Co-Founder Institute for Security and Strategic Studies (ISESS), Khairul Fahmi, menilai, Polri tidak kecolongan dengan adanya terduga simpatisan Organisasi Papua Merdeka (OPM), Guripa Telenggen, sebagai Komisioner Badan Pengawas Pemilu (Bawaslu) Puncak 2023-2028. Namun, terjadi karena faktor kelalaian dalam pemeriksaan latar belakang.

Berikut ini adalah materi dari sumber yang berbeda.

Pathway: Selenocompound metabolism - Stutzerimonas stutzeri CCUG 29243
KEGG pathway psc00450
Organism: Stutzerimonas stutzeri CCUG 29243 (Prokaryotes > Bacteria > other Gammaproteobacteria > Stutzerimonas)
Class: Metabolism > Metabolism of other amino acids

## Reactions
Hydrogen selenide => Selenophosphoric acid. ATP + Hydrogen selenide + H2O <=> AMP + Selenophosphoric acid + Orthophosphate (R03595, EC 2.7.9.3). Catalysed by selenide, water dikinase: A458_11325.
L-Seryl-tRNA(Sec) + Selenophosphoric acid => L-Selenocysteinyl-tRNA(Sec). L-Seryl-tRNA(Sec) + Selenophosphoric acid <=> L-Selenocysteinyl-tRNA(Sec) + Orthophosphate (R08219, EC 2.9.1.1). Catalysed by L-seryl-tRNA(Ser) seleniumtransferase: A458_20470.
Selenate => Adenylyl selenate. ATP + Selenate <=> Diphosphate + Adenylyl selenate (R04929, EC 2.7.7.4). Catalysed by bifunctional enzyme CysN/CysC: A458_16505; sulfate adenylyltransferase subunit 2: A458_16510.
Selenohomocysteine => L-Selenomethionine. Selenohomocysteine + 5-Methyltetrahydropteroyltri-L-glutamate <=> L-Selenomethionine + Tetrahydropteroyltri-L-glutamate (R09365, EC 2.1.1.13, 2.1.1.14). Catalysed by 5-methyltetrahydrofolate--homocysteine methyltransferase: metH (A458_09675); 5-methyltetrahydropteroyltriglutamate--homocysteine methyltransferase: A458_14920.
L-Selenomethionine => Selenomethionyl-tRNA(Met). ATP + L-Selenomethionine + tRNA(Met) <=> AMP + Diphosphate + Selenomethionyl-tRNA(Met) (R04773, EC 6.1.1.10). Catalysed by methionyl-tRNA synthetase: metG (A458_07020).
Selenite => Hydrogen selenide. Hydrogen selenide + 3 NADP+ + 3 H2O <=> Selenite + 3 NADPH + 5 H+ (R03596, EC 1.8.1.9). Catalysed by thioredoxin reductase (NADPH): A458_03665, A458_09315.
Methylselenic acid => Methaneselenol. 2 NADPH + 2 H+ + Methylselenic acid <=> 2 NADP+ + 2 H2O + Methaneselenol (R09372, EC 1.8.1.9). Catalysed by thioredoxin reductase (NADPH): A458_03665, A458_09315.
One subsystem of 2016507.3 (emmamglass/ProbioticsAndWomensHealth), a genome-scale metabolic model of Enemella dayhoffiae: 5 reactions and 27 genes.
The model file names no subsystems; reactions are grouped by the subsystem or pathway that their identifiers have in BiGG, VMH, KEGG or MetaCyc.

- 3-Oxostearoyl-CoA + NADPH + H+ ⇌ 3-Hydroxystearoyl-CoA + NADP in the cytosol. rxn07573 (EC 1.1.1.-), encoded by rhod:AOT96_04045 or serj:SGUI_1856 or micg:GJV80_03385 or bsd:BLASA_4409 or afa:UZ73_16160 or gom:D7316_03224 or pmad:BAY61_16175 or sgv:B1H19_27050 or nio:NITINOP_2516 or tbh:Tbon_01795 or dwd:DSCW_59060 or bsd:BLASA_2571 or ffa:FFWV33_19080 or halo:BWR19_05590 or ars:ADJ73_02170 or dwd:DSCW_59070 or ica:Intca_1447 or rha:RHA1_ro05791 or cdq:BOQ54_03570 or bana:BARAN1_1077 or rrz:CS378_12855 or mik:FOE78_17465 or ade:Adeh_1964 or ndk:I601_0570.
- (6Z,9Z,12Z,15Z,18Z,21Z)-3-Hydroxytetracosahexa-6,9,12,15,18,21- enoyl-CoA ⇌ H2O + (2E,6Z,9Z,12Z,15Z,18Z,21Z)-Tetracosahepta-2,6,9,12,15,18,21-enoyl- CoA in the cytosol. rxn07725 (EC 4.2.1.-), encoded by puv:PUV_07640.
- (2E,6Z,9Z,12Z,15Z,18Z,21Z)-Tetracosahepta-2,6,9,12,15,18,21-enoyl- CoA + FADH2 → (6Z,9Z,12Z,15Z,18Z,21Z)-Tetracosahexaenoyl-CoA + FAD in the cytosol. rxn07724 (EC 1.3.3.6), encoded by cdo:CDOO_09020 or teh:GKE56_05270.
- (6Z,9Z,12Z,15Z,18Z)-3-Hydroxytetracosapenta-6,9,12,15,18-enoyl-CoA ⇌ H2O + (2E,6Z,9Z,12Z,15Z,18Z)-Tetracosahexa-2,6,9,12,15,18-enoyl-CoA in the cytosol. rxn07741 (EC 4.2.1.-), encoded by puv:PUV_07640.
- (2E,6Z,9Z,12Z,15Z,18Z)-Tetracosahexa-2,6,9,12,15,18-enoyl-CoA + FADH2 → (6Z,9Z,12Z,15Z,18Z)-Tetracosapentaenoyl-CoA + FAD in the cytosol. rxn07740 (EC 1.3.3.6), encoded by cdo:CDOO_09020 or teh:GKE56_05270.

Subsystem: Biosynthesis of unsaturated fatty acids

Diketahui, sesuai Pengumuman Bawaslu RI Nomor 2571.1/KP.01/K1/08/2023, Guripa Telenggen terpilih menjadi komisioner Bawaslu Puncak 2023-2028 bersama Yorince Wanimbo dan Fredi Wandikbo. Ia pun telah dilantik Sabtu (19/8) lalu.
"Saya tidak sepakat ini merupakan bentuk kecolongan. Bagi saya, jika kita tidak bisa menuding ada kesengajaan, maka ini adalah kelalaian," ucapnya saat dihubungi Alinea.id, Rabu (23/8).
Menurut Fahmi, Polri secara tidak langsung terlibat dalam proses seleksi calon anggota Bawaslu. Ini terlihat dengan adanya syarat administrasi berupa surat keterangan catatan kepolisian (SKCK) bagi para pendaftar. Sayangnya, penerbitan SKCK tidak dilakukan dengan teliti.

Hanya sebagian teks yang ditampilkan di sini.